Pathway figure: Schematic model of the Wnt/beta-catenin pathway in Alzheimer disease
Paper: Alzheimer Disease: Crosstalk between the Canonical Wnt/Beta-Catenin Pathway and PPARs Alpha and Gamma. Alexandre Vallée, et al. Front Neurosci. 2016;10:459. PMC5069291, F2
Text mining of the figure suggests these Homo sapiens genes: LRP6, LRP5, APC, GSK3B, CTNNB1, PPARA

Caption: A schematic model of the Wnt/beta-catenin pathway in Alzheimer disease. In AD, the “on state” of canonical Wnt/beta-catenin pathway is interrupted at two potential levels. Firstly, extracellular Aβ activates DKK1 which inhibits the interaction between Wnt and LRP 5/6. Binding of Wnt to Fzd is suppressed and Dsh dissociates from Fzd/Axin and migrates to the cytosol. The recruitment of the destruction complex to the plasma membrane is suppressed. Inactivation of Dsh leads to stimulation of GSK-3β. Thus, APC and AXIN interact with GSK-3β and beta-catenin (Wnt “off state”). Beta-catenin is phosphorylated by GSK-3β. The destruction complex AXIN/APC/GSK-3β is activated and enhances the destruction process of beta-catenin in the proteasome. Secondly, PPAR gamma which is activated by agonists can inhibit the beta-catenin/TCF/LEF complex in the nucleus, thus inhibiting the transcription of Wnt target genes. Amyloid precursor protein (APP) can be cut into various fragments by α, β, and γ secretases. PPAR α activates the transcription of α secretase. Abbreviations APC, adenomatous polyposis coli; Dsh, Disheveled; Fzd, Frizzled; GSK-3β, glycogen synthase kinase-3beta; LRP5/6, low density lipoprotein receptor-related protein 5/6; TCF/LEF, T-cell factor /lymphoid enhancer factor; sAPPα, soluble APPα ectodomain; sAPPβ, soluble APPβ ectodomain; APP, Amyloid precursor protein; α, β, and γ, α, β, and γ secretases; Aβ, amyloid β peptide; DKK1, Dickkopf-related protein1.
Organism: Homo sapiens
Source: PhosphoSitePlus regulatory sites

Modified sites with a known effect (1):
- K514 acetylation: GIPGSVFkRTSPFLT | function: protein degradation; enzymatic activity, inhibited | process: carcinogenesis, inhibited; cell growth, inhibited | note: inhibits glycine catabolism and pyrimidine synthesis, suppresses tumorigenesis | PMID 34244482

Protein: GLDC (glycine decarboxylase)
Protein type: Amino Acid Metabolism - glycine, serine and threonine; EC 1.4.4.2; Oxidoreductase
UniProt: P23378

──────

Exact copies of the lines from the start of the data up to the line holding "Text mining of", both included, are all that is needed.

Pathway figure: Schematic model of the Wnt/beta-catenin pathway in Alzheimer disease
Paper: Alzheimer Disease: Crosstalk between the Canonical Wnt/Beta-Catenin Pathway and PPARs Alpha and Gamma. Alexandre Vallée, et al. Front Neurosci. 2016;10:459. PMC5069291, F2
Text mining of the figure suggests these Homo sapiens genes: LRP6, LRP5, APC, GSK3B, CTNNB1, PPARA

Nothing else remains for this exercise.